- [REQUIREMENT]: Where in the listing does the string "oxopropanal" appear? Copy every line that holds it.

- [DATASET RECORDS]:
= Beginning of Section =

MNXR106430: pyruvaldehyde:NAD+ oxidoreductase

Reaction: NADH + 2 H(+) + pyruvate = methylglyoxal + NAD(+) + H2O
Mass and charge balanced.
Compounds:
- NADH (MNXM10; chebi:57945), C21H27N7O14P2, charge -2, SMILES NC(=O)C1=CN([C@@H]2O[C@H](COP(=O)([O-])OP(=O)([O-])OC[C@H]3O[C@@H](N4C=NC5=C4N=CN=C5N)[C@H](O)[C@@H]3O)[C@@H](O)[C@H]2O)C=CC1
- H(+) (MNXM1; mnx:PROTON), H, charge 1, SMILES [H+]
- pyruvate (MNXM23; chebi:15361), C3H3O3, charge -1, SMILES CC(=O)C(=O)[O-]
- methylglyoxal (MNXM310; chebi:17158), C3H4O2, charge 0, SMILES CC(=O)C=O
- NAD(+) (MNXM8; chebi:57540), C21H26N7O14P2, charge -1, SMILES NC(=O)C1=CC=C[N+]([C@@H]2O[C@H](COP(=O)([O-])OP(=O)([O-])OC[C@H]3O[C@@H](N4C=NC5=C4N=CN=C5N)[C@H](O)[C@@H]3O)[C@@H](O)[C@H]2O)=C1
- H2O (WATER; mnx:WATER), H2O, charge 0, SMILES [H]O[H]
EC numbers: 1.2.1.19 (aminobutyraldehyde dehydrogenase); 1.2.1.22 (lactaldehyde dehydrogenase); 1.2.1.23 (2-oxoaldehyde dehydrogenase (NAD(+))); 1.2.1.3 (aldehyde dehydrogenase (NAD(+)))

The same reaction in each source database:
- BiGG PANO: 2 H+ + Nicotinamide adenine dinucleotide - reduced + Pyruvate = H2O H2O + Methylglyoxal + Nicotinamide adenine dinucleotide
- KEGG R00203 (pyruvaldehyde:NAD+ oxidoreductase; 2-oxopropanal:NAD+ oxidoreductase): Methylglyoxal + NAD+ + H2O <=> Pyruvate + NADH + H+
- MetaCyc METHYL-GLYOXAL-DEHYDROG-RXN: methylglyoxal + NAD+ + H2O => 2 H+ + pyruvate + NADH
- Rhea 52004: methylglyoxal + NAD(+) + H2O = pyruvate + NADH + 2 H(+)
- SABIO-RK 520: NAD+ + H2O + Methylglyoxal = Pyruvate + NADH + H+
- ModelSEED rxn00149 (pyruvaldehyde:NAD+ oxidoreductase; 2-oxopropanal:NAD+ oxidoreductase; ALDEHYDE DEHYDROGENASE; Aldehyde dehydrogenase (NAD+); Pyruvaldehyde:NAD+ 2-oxidoreductase; Pyruvaldehyde:NAD+ oxidoreductase; R00203): H2O + NAD + 2-Oxopropanal = NADH + Pyruvate + 2 H+
- ModelSEED rxn38862 (ALDEHYDE DEHYDROGENASE; 2-oxopropanal:NAD+ oxidoreductase; ALDHDEHYDROG-RXN.m.chlamyexp.METHYL-GLYOXAL_PYRUVATE; Aldehyde dehydrogenase (NAD+); Pyruvaldehyde:NAD+ 2-oxidoreductase; Pyruvaldehyde:NAD+ oxidoreductase; pyruvaldehyde:NAD+ oxidoreductase): H2O + NAD + 2-Oxopropanal = NADH + Pyruvate + 2 H+
- VMH MTHGXLDH: Water + Nicotinamide adenine dinucleotide + methylglyoxal => 2 h + Nicotinamide adenine dinucleotide - reduced + Pyruvate
24S-ethylcholesta-5,7-dien-3beta-ol (cpd34683) in ModelSEED biochemistry

formula C29H48O, charge 0, mass 412.698; SMILES CC[C@@H](CC[C@@H](C)[C@H]1CC[C@H]2C3=CC=C4C[C@@H](O)CC[C@]4(C)[C@H]3CC[C@]12C)C(C)C; InChIKey ARVGMISWLZPBCH-WGDHXTRRSA-N

Synonyms: 7-dehydroclionasterol; moonisterol; porifersta-5,7-dienol

MetaCyc CPD-14900

Formed in:
- NADPH + H+ + (22E,24R)-24-ethylcholesta-5,7,22-trien-3-beta-ol => NADP + 24S-ethylcholesta-5,7-dien-3beta-ol (rxn40879)
- O2 + 2 H+ + 2 FERROCYTOCHROME-B5 + 22-dihydrochondrillasterol <=> 2 H2O + 2 FERRICYTOCHROME-B5 + 24S-ethylcholesta-5,7-dien-3beta-ol (rxn48301)
Drug: Sarecycline (USAN/INN)
KEGG drug D10666

## Properties
* Formula: C24H29N3O8
* Exact mass: 487.1955
* Mol weight: 487.50

## Efficacy
* Antibacterial

## Class
* Antibacterial
* DG01197  Tetracycline antibiotic

## Classification
* Anatomical Therapeutic Chemical (ATC) classification > J ANTIINFECTIVES FOR SYSTEMIC USE > J01 ANTIBACTERIALS FOR SYSTEMIC USE > J01A TETRACYCLINES > J01AA Tetracyclines > J01AA14 Sarecycline
* Drug groups > Antibacterial > DG01197  Tetracycline antibiotic > DG01848  Sarecycline
* Antimicrobials > Antibacterials > Protein biosynthesis inhibitor > Tetracycline
* New drug approvals in the USA [br08319.html] > New molecular entities and new therapeutic biological products
* New drug approvals in the USA, Europe and Japan [br08328.html] > Approval dates by FDA, EMA and PMDA

## Comment
* ATC code: J01AA14
* Chemical structure group: DG01848
* Product (DG01848): D10667<US>

## Cross-references
* CAS: 1035654-66-0
* PubChem: 254741627
* PDB-CCD: V7A[PDBj]
MNXR204803: reaction in the MetaNetX namespace

Reaction: CO2 + acyl carrier protein + Myristoyl-ACP (n-C14:0ACP) + 2 NADP(+) + H2O = Dodecanoyl-ACP (n-C12:0ACP) + Malonyl-[acyl-carrier protein] + 2 NADPH
Not balanced or not checked.
Compounds:
- CO2 (MNXM13; chebi:16526), CO2, charge 0, SMILES O=C=O
- acyl carrier protein (MNXM1563620; vmhM:ACP), H4S*, charge 0, SMILES [H]S[*]([H])([H])[H]
- Myristoyl-ACP (n-C14:0ACP) (MNXM1564030; vmhM:myrsACP), C14H27OS*, charge 0, SMILES [*]SC(=O)CCCCCCCCCCCCC
- NADP(+) (MNXM5; chebi:58349), C21H25N7O17P3, charge -3, SMILES NC(=O)C1=CC=C[N+]([C@@H]2O[C@H](COP(=O)([O-])OP(=O)([O-])OC[C@H]3O[C@@H](N4C=NC5=C4N=CN=C5N)[C@H](OP(=O)([O-])[O-])[C@@H]3O)[C@@H](O)[C@H]2O)=C1
- H2O (WATER; mnx:WATER), H2O, charge 0, SMILES [H]O[H]
- Dodecanoyl-ACP (n-C12:0ACP) (MNXM1563945; vmhM:ddcaACP), C12H23OS*, charge 0, SMILES [*]SC(=O)CCCCCCCCCCC
- Malonyl-[acyl-carrier protein] (MNXM1564024; vmhM:malACP), C3H3O3S*, charge 0, SMILES [*]SC(=O)CC(=O)O
- NADPH (MNXM738702; chebi:57783), C21H26N7O17P3, charge -4, SMILES NC(=O)C1=CN([C@@H]2O[C@H](COP(=O)([O-])OP(=O)([O-])OC[C@H]3O[C@@H](N4C=NC5=C4N=CN=C5N)[C@H](OP(=O)([O-])[O-])[C@@H]3O)[C@@H](O)[C@H]2O)C=CC1

The same reaction in each source database:
- VMH FAS140ACPrev: Water + 2 Nicotinamide adenine dinucleotide phosphate + Carbon dioxide + acyl carrier protein + Myristoyl-ACP (n-C14:0ACP) => 2 Nicotinamide adenine dinucleotide phosphate - reduced + 3 h + Malonyl-[acyl-carrier protein] + Dodecanoyl-ACP (n-C12:0ACP)
Curated chemical-gene interactions, Comparative Toxicogenomics Database
Organism: Homo sapiens

Interactions in context:
- the compound inhibits the reaction [IYD protein results in increased metabolism of Monoiodotyrosine] (PMID 33352258)

Compound: N-dodecylmorpholine (MeSH C052796)
Two cell model of Anabaena 33047
A Genome-Scale Metabolic Model of Anabaena 33047 to Guide Genetic Modifications to Overproduce Nylon Monomers. John I. Hendry, et al. Metabolites. 2021 Mar;11(3):168. PMC7999273, F1

Two cell model of Anabaena 33047. The genome-scale metabolic model iAnC892 account for two super-compartments, the vegetative cell and the heterocyst, to capture the diazotrophic life style of this cyanobacterium. The two super-compartments differ only in the presence/absence of few modules colored in yellow. Red dotted lines trace the flow of exchange metabolites between the compartments. Abbreviations: 1,3-BPG, 1,3-bisphosphoglycerate; 3PG, 3-phosphoglycerate; ACA, acetyl-CoA; ATPase, ATP synthase; Cyt b6f, cytochrome b6f; DHAP, dihydroxyacetone phosphate; F6P, fructose-6-phosphate; FBP, fructose-1,6-bisphosphate; FNR, ferredoxin/NADP + reductase; Fdox, oxidized ferredoxin; Fdred, reduced ferredoxin; FQR, ferredoxin/quinone reductase; FUM, fumarate; G3P, glyceraldehyde-3-phosphate; G6P, glucose-6-phosphate; GLN, glutamine; GLU, glutamate; GOGAT, glutamine oxoglutarate aminotransferase; MAL, malate; N2ase, nitrogenase; NDH1, NADPH dehydrogenase; OAA, oxaloacetate; OPPP, oxidative pentose phosphate pathway; PC, plastocyanin; PEP, phosphoenolpyruvate; PQ, plastoquinone; PSI, photosystem I, PYR, pyruvate; R5P, ribose-5-phosphate; RUBP, ribulose-1,5-bisphosphate; RuBisCo, ribulose 1,5-bisphosphate carboxylase/oxygenase; SUC, sucrose.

= End of Section =

- [TASK ANSWER]:
- KEGG R00203 (pyruvaldehyde:NAD+ oxidoreductase; 2-oxopropanal:NAD+ oxidoreductase): Methylglyoxal + NAD+ + H2O <=> Pyruvate + NADH + H+
- ModelSEED rxn00149 (pyruvaldehyde:NAD+ oxidoreductase; 2-oxopropanal:NAD+ oxidoreductase; ALDEHYDE DEHYDROGENASE; Aldehyde dehydrogenase (NAD+); Pyruvaldehyde:NAD+ 2-oxidoreductase; Pyruvaldehyde:NAD+ oxidoreductase; R00203): H2O + NAD + 2-Oxopropanal = NADH + Pyruvate + 2 H+
- ModelSEED rxn38862 (ALDEHYDE DEHYDROGENASE; 2-oxopropanal:NAD+ oxidoreductase; ALDHDEHYDROG-RXN.m.chlamyexp.METHYL-GLYOXAL_PYRUVATE; Aldehyde dehydrogenase (NAD+); Pyruvaldehyde:NAD+ 2-oxidoreductase; Pyruvaldehyde:NAD+ oxidoreductase; pyruvaldehyde:NAD+ oxidoreductase): H2O + NAD + 2-Oxopropanal = NADH + Pyruvate + 2 H+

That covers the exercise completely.